• Collection entries:
------------------------

Fatty acid biosynthesis, elongation (module M00083, complete in this genome)
1. Acetyl-[acyl-carrier protein] + Malonyl-[acyl-carrier protein] => Acetoacetyl-[acp]. Acetyl-[acyl-carrier protein] + Malonyl-[acyl-carrier protein] <=> Acetoacetyl-[acp] + CO2 + Acyl-carrier protein (R04355, EC 2.3.1.179, 2.3.1.41). Catalysed by 3-oxoacyl-[acyl-carrier-protein] synthase I: CBP31_01605; 3-oxoacyl-[acyl-carrier-protein] synthase II: CBP31_15190.
2. Acetoacetyl-[acp] => (3R)-3-Hydroxybutanoyl-[acyl-carrier protein]. (3R)-3-Hydroxybutanoyl-[acyl-carrier protein] + NADP+ <=> Acetoacetyl-[acp] + NADPH + H+ (R04533, EC 1.1.1.100). Catalysed by 3-oxoacyl-[acyl-carrier protein] reductase: CBP31_00995, fabG (CBP31_04635), CBP31_07420, CBP31_10630, fabG (CBP31_15180).
3. (3R)-3-Hydroxybutanoyl-[acyl-carrier protein] => But-2-enoyl-[acyl-carrier protein]. (3R)-3-Hydroxybutanoyl-[acyl-carrier protein] <=> But-2-enoyl-[acyl-carrier protein] + H2O (R04428, EC 4.2.1.59). Catalysed by 3-hydroxyacyl-[acyl-carrier protein] dehydratase / trans-2-decenoyl-[acyl-carrier protein] isomerase: CBP31_15325; 3-hydroxyacyl-[acyl-carrier-protein] dehydratase: CBP31_03190.
4. But-2-enoyl-[acyl-carrier protein] => Butyryl-[acp]. Butyryl-[acp] + NAD+ <=> But-2-enoyl-[acyl-carrier protein] + NADH + H+ (R04429, EC 1.3.1.9). Catalysed by enoyl-[acyl-carrier protein] reductase / trans-2-enoyl-CoA reductase (NAD+): CBP31_03705.
5. Butyryl-[acp] + Malonyl-[acyl-carrier protein] => 3-Oxohexanoyl-[acp]. Butyryl-[acp] + Malonyl-[acyl-carrier protein] <=> 3-Oxohexanoyl-[acp] + CO2 + Acyl-carrier protein (R04952, EC 2.3.1.179, 2.3.1.41). Catalysed by 3-oxoacyl-[acyl-carrier-protein] synthase I: CBP31_01605; 3-oxoacyl-[acyl-carrier-protein] synthase II: CBP31_15190.
6. 3-Oxohexanoyl-[acp] => (3R)-3-Hydroxyhexanoyl-[acyl-carrier protein]. (3R)-3-Hydroxyhexanoyl-[acyl-carrier protein] + NADP+ <=> 3-Oxohexanoyl-[acp] + NADPH + H+ (R04953, EC 1.1.1.100). Catalysed by 3-oxoacyl-[acyl-carrier protein] reductase: CBP31_00995, fabG, CBP31_07420, CBP31_10630.
7. (3R)-3-Hydroxyhexanoyl-[acyl-carrier protein] => trans-Hex-2-enoyl-[acp]. (3R)-3-Hydroxyhexanoyl-[acyl-carrier protein] <=> trans-Hex-2-enoyl-[acp] + H2O (R04954, EC 4.2.1.59). Catalysed by 3-hydroxyacyl-[acyl-carrier protein] dehydratase / trans-2-decenoyl-[acyl-carrier protein] isomerase: CBP31_15325; 3-hydroxyacyl-[acyl-carrier-protein] dehydratase: CBP31_03190.
8. trans-Hex-2-enoyl-[acp] => Hexanoyl-[acp]. Hexanoyl-[acp] + NAD+ <=> trans-Hex-2-enoyl-[acp] + NADH + H+ (R04955, EC 1.3.1.9). Catalysed by enoyl-[acyl-carrier protein] reductase / trans-2-enoyl-CoA reductase (NAD+): CBP31_03705.
9. Hexanoyl-[acp] + Malonyl-[acyl-carrier protein] => 3-Oxooctanoyl-[acp]. Hexanoyl-[acp] + Malonyl-[acyl-carrier protein] <=> 3-Oxooctanoyl-[acp] + CO2 + Acyl-carrier protein (R04957, EC 2.3.1.179, 2.3.1.41). Catalysed by 3-oxoacyl-[acyl-carrier-protein] synthase I: CBP31_01605; 3-oxoacyl-[acyl-carrier-protein] synthase II: CBP31_15190.
10. 3-Oxooctanoyl-[acp] => (3R)-3-Hydroxyoctanoyl-[acyl-carrier protein]. (3R)-3-Hydroxyoctanoyl-[acyl-carrier protein] + NADP+ <=> 3-Oxooctanoyl-[acp] + NADPH + H+ (R04536, EC 1.1.1.100). Catalysed by 3-oxoacyl-[acyl-carrier protein] reductase: CBP31_00995, fabG, CBP31_07420, CBP31_10630.
11. (3R)-3-Hydroxyoctanoyl-[acyl-carrier protein] => trans-Oct-2-enoyl-[acp]. (3R)-3-Hydroxyoctanoyl-[acyl-carrier protein] <=> trans-Oct-2-enoyl-[acp] + H2O (R04537, EC 4.2.1.59). Catalysed by 3-hydroxyacyl-[acyl-carrier protein] dehydratase / trans-2-decenoyl-[acyl-carrier protein] isomerase: CBP31_15325; 3-hydroxyacyl-[acyl-carrier-protein] dehydratase: CBP31_03190.
12. trans-Oct-2-enoyl-[acp] => Octanoyl-[acp]. Octanoyl-[acp] + NAD+ <=> trans-Oct-2-enoyl-[acp] + NADH + H+ (R04958, EC 1.3.1.9). Catalysed by enoyl-[acyl-carrier protein] reductase / trans-2-enoyl-CoA reductase (NAD+): CBP31_03705.
13. Octanoyl-[acp] + Malonyl-[acyl-carrier protein] => 3-Oxodecanoyl-[acp]. Octanoyl-[acp] + Malonyl-[acyl-carrier protein] <=> 3-Oxodecanoyl-[acp] + CO2 + Acyl-carrier protein (R04960, EC 2.3.1.179, 2.3.1.41). Catalysed by 3-oxoacyl-[acyl-carrier-protein] synthase I: CBP31_01605; 3-oxoacyl-[acyl-carrier-protein] synthase II: CBP31_15190.
14. 3-Oxodecanoyl-[acp] => (3R)-3-Hydroxydecanoyl-[acyl-carrier protein]. (3R)-3-Hydroxydecanoyl-[acyl-carrier protein] + NADP+ <=> 3-Oxodecanoyl-[acp] + NADPH (R04534, EC 1.1.1.100). Catalysed by 3-oxoacyl-[acyl-carrier protein] reductase: CBP31_00995, fabG, CBP31_07420, CBP31_10630.
15. (3R)-3-Hydroxydecanoyl-[acyl-carrier protein] => trans-Dec-2-enoyl-[acp]. (3R)-3-Hydroxydecanoyl-[acyl-carrier protein] <=> trans-Dec-2-enoyl-[acp] + H2O (R04535, EC 4.2.1.59). Catalysed by 3-hydroxyacyl-[acyl-carrier protein] dehydratase / trans-2-decenoyl-[acyl-carrier protein] isomerase: CBP31_15325; 3-hydroxyacyl-[acyl-carrier-protein] dehydratase: CBP31_03190.
16. trans-Dec-2-enoyl-[acp] => Decanoyl-[acp]. Decanoyl-[acp] + NAD+ <=> trans-Dec-2-enoyl-[acp] + NADH + H+ (R04961, EC 1.3.1.9). Catalysed by enoyl-[acyl-carrier protein] reductase / trans-2-enoyl-CoA reductase (NAD+): CBP31_03705.
17. Decanoyl-[acp] + Malonyl-[acyl-carrier protein] => 3-Oxododecanoyl-[acp]. Decanoyl-[acp] + Malonyl-[acyl-carrier protein] <=> 3-Oxododecanoyl-[acp] + CO2 + Acyl-carrier protein (R04963, EC 2.3.1.179, 2.3.1.41). Catalysed by 3-oxoacyl-[acyl-carrier-protein] synthase I: CBP31_01605; 3-oxoacyl-[acyl-carrier-protein] synthase II: CBP31_15190.
18. 3-Oxododecanoyl-[acp] => (3R)-3-Hydroxydodecanoyl-[acyl-carrier protein]. (3R)-3-Hydroxydodecanoyl-[acyl-carrier protein] + NADP+ <=> 3-Oxododecanoyl-[acp] + NADPH + H+ (R04964, EC 1.1.1.100). Catalysed by 3-oxoacyl-[acyl-carrier protein] reductase: CBP31_00995, fabG, CBP31_07420, CBP31_10630.
19. (3R)-3-Hydroxydodecanoyl-[acyl-carrier protein] => trans-Dodec-2-enoyl-[acp]. (3R)-3-Hydroxydodecanoyl-[acyl-carrier protein] <=> trans-Dodec-2-enoyl-[acp] + H2O (R04965, EC 4.2.1.59). Catalysed by 3-hydroxyacyl-[acyl-carrier protein] dehydratase / trans-2-decenoyl-[acyl-carrier protein] isomerase: CBP31_15325; 3-hydroxyacyl-[acyl-carrier-protein] dehydratase: CBP31_03190.
20. trans-Dodec-2-enoyl-[acp] => Dodecanoyl-[acyl-carrier protein]. Dodecanoyl-[acyl-carrier protein] + NAD+ <=> trans-Dodec-2-enoyl-[acp] + NADH + H+ (R04724, EC 1.3.1.9). Catalysed by enoyl-[acyl-carrier protein] reductase / trans-2-enoyl-CoA reductase (NAD+): CBP31_03705.
21. Dodecanoyl-[acyl-carrier protein] + Malonyl-[acyl-carrier protein] => 3-Oxotetradecanoyl-[acp]. Dodecanoyl-[acyl-carrier protein] + Malonyl-[acyl-carrier protein] <=> 3-Oxotetradecanoyl-[acp] + CO2 + Acyl-carrier protein (R04726, EC 2.3.1.179, 2.3.1.41). Catalysed by 3-oxoacyl-[acyl-carrier-protein] synthase I: CBP31_01605; 3-oxoacyl-[acyl-carrier-protein] synthase II: CBP31_15190.
22. 3-Oxotetradecanoyl-[acp] => (3R)-3-Hydroxytetradecanoyl-[acyl-carrier protein]. (3R)-3-Hydroxytetradecanoyl-[acyl-carrier protein] + NADP+ <=> 3-Oxotetradecanoyl-[acp] + NADPH + H+ (R04566, EC 1.1.1.100). Catalysed by 3-oxoacyl-[acyl-carrier protein] reductase: CBP31_00995, fabG, CBP31_07420, CBP31_10630.
23. (3R)-3-Hydroxytetradecanoyl-[acyl-carrier protein] => trans-Tetradec-2-enoyl-[acp]. (3R)-3-Hydroxytetradecanoyl-[acyl-carrier protein] <=> trans-Tetradec-2-enoyl-[acp] + H2O (R04568, EC 4.2.1.59). Catalysed by 3-hydroxyacyl-[acyl-carrier protein] dehydratase / trans-2-decenoyl-[acyl-carrier protein] isomerase: CBP31_15325; 3-hydroxyacyl-[acyl-carrier-protein] dehydratase: CBP31_03190.
24. trans-Tetradec-2-enoyl-[acp] => Tetradecanoyl-[acp]. Tetradecanoyl-[acp] + NAD+ <=> trans-Tetradec-2-enoyl-[acp] + NADH + H+ (R04966, EC 1.3.1.9). Catalysed by enoyl-[acyl-carrier protein] reductase / trans-2-enoyl-CoA reductase (NAD+): CBP31_03705.
25. Tetradecanoyl-[acp] + Malonyl-[acyl-carrier protein] => 3-Oxohexadecanoyl-[acp]. Tetradecanoyl-[acp] + Malonyl-[acyl-carrier protein] <=> 3-Oxohexadecanoyl-[acp] + CO2 + Acyl-carrier protein (R04968, EC 2.3.1.179, 2.3.1.41). Catalysed by 3-oxoacyl-[acyl-carrier-protein] synthase I: CBP31_01605; 3-oxoacyl-[acyl-carrier-protein] synthase II: CBP31_15190.
26. 3-Oxohexadecanoyl-[acp] => (3R)-3-Hydroxypalmitoyl-[acyl-carrier protein]. (3R)-3-Hydroxypalmitoyl-[acyl-carrier protein] + NADP+ <=> 3-Oxohexadecanoyl-[acp] + NADPH + H+ (R04543, EC 1.1.1.100). Catalysed by 3-oxoacyl-[acyl-carrier protein] reductase: CBP31_00995, fabG, CBP31_07420, CBP31_10630.
27. (3R)-3-Hydroxypalmitoyl-[acyl-carrier protein] => trans-Hexadec-2-enoyl-[acp]. (3R)-3-Hydroxypalmitoyl-[acyl-carrier protein] <=> trans-Hexadec-2-enoyl-[acp] + H2O (R04544, EC 4.2.1.59). Catalysed by 3-hydroxyacyl-[acyl-carrier protein] dehydratase / trans-2-decenoyl-[acyl-carrier protein] isomerase: CBP31_15325; 3-hydroxyacyl-[acyl-carrier-protein] dehydratase: CBP31_03190.
28. trans-Hexadec-2-enoyl-[acp] => Hexadecanoyl-[acp]. Hexadecanoyl-[acp] + NAD+ <=> trans-Hexadec-2-enoyl-[acp] + NADH + H+ (R04969, EC 1.3.1.9). Catalysed by enoyl-[acyl-carrier protein] reductase / trans-2-enoyl-CoA reductase (NAD+): CBP31_03705.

------------------------

• INSTRUCTIONS FOR THE TASK: In the entries above, restate word for word the lines between the one holding "7. (3R)-3-Hydroxyhexanoyl-[acyl-carrier protein]" and the one holding "10. 3-Oxooctanoyl-[acp] =>", inclusive, and nothing besides.

• EXERCISE ANSWER:
7. (3R)-3-Hydroxyhexanoyl-[acyl-carrier protein] => trans-Hex-2-enoyl-[acp]. (3R)-3-Hydroxyhexanoyl-[acyl-carrier protein] <=> trans-Hex-2-enoyl-[acp] + H2O (R04954, EC 4.2.1.59). Catalysed by 3-hydroxyacyl-[acyl-carrier protein] dehydratase / trans-2-decenoyl-[acyl-carrier protein] isomerase: CBP31_15325; 3-hydroxyacyl-[acyl-carrier-protein] dehydratase: CBP31_03190.
8. trans-Hex-2-enoyl-[acp] => Hexanoyl-[acp]. Hexanoyl-[acp] + NAD+ <=> trans-Hex-2-enoyl-[acp] + NADH + H+ (R04955, EC 1.3.1.9). Catalysed by enoyl-[acyl-carrier protein] reductase / trans-2-enoyl-CoA reductase (NAD+): CBP31_03705.
9. Hexanoyl-[acp] + Malonyl-[acyl-carrier protein] => 3-Oxooctanoyl-[acp]. Hexanoyl-[acp] + Malonyl-[acyl-carrier protein] <=> 3-Oxooctanoyl-[acp] + CO2 + Acyl-carrier protein (R04957, EC 2.3.1.179, 2.3.1.41). Catalysed by 3-oxoacyl-[acyl-carrier-protein] synthase I: CBP31_01605; 3-oxoacyl-[acyl-carrier-protein] synthase II: CBP31_15190.
10. 3-Oxooctanoyl-[acp] => (3R)-3-Hydroxyoctanoyl-[acyl-carrier protein]. (3R)-3-Hydroxyoctanoyl-[acyl-carrier protein] + NADP+ <=> 3-Oxooctanoyl-[acp] + NADPH + H+ (R04536, EC 1.1.1.100). Catalysed by 3-oxoacyl-[acyl-carrier protein] reductase: CBP31_00995, fabG, CBP31_07420, CBP31_10630.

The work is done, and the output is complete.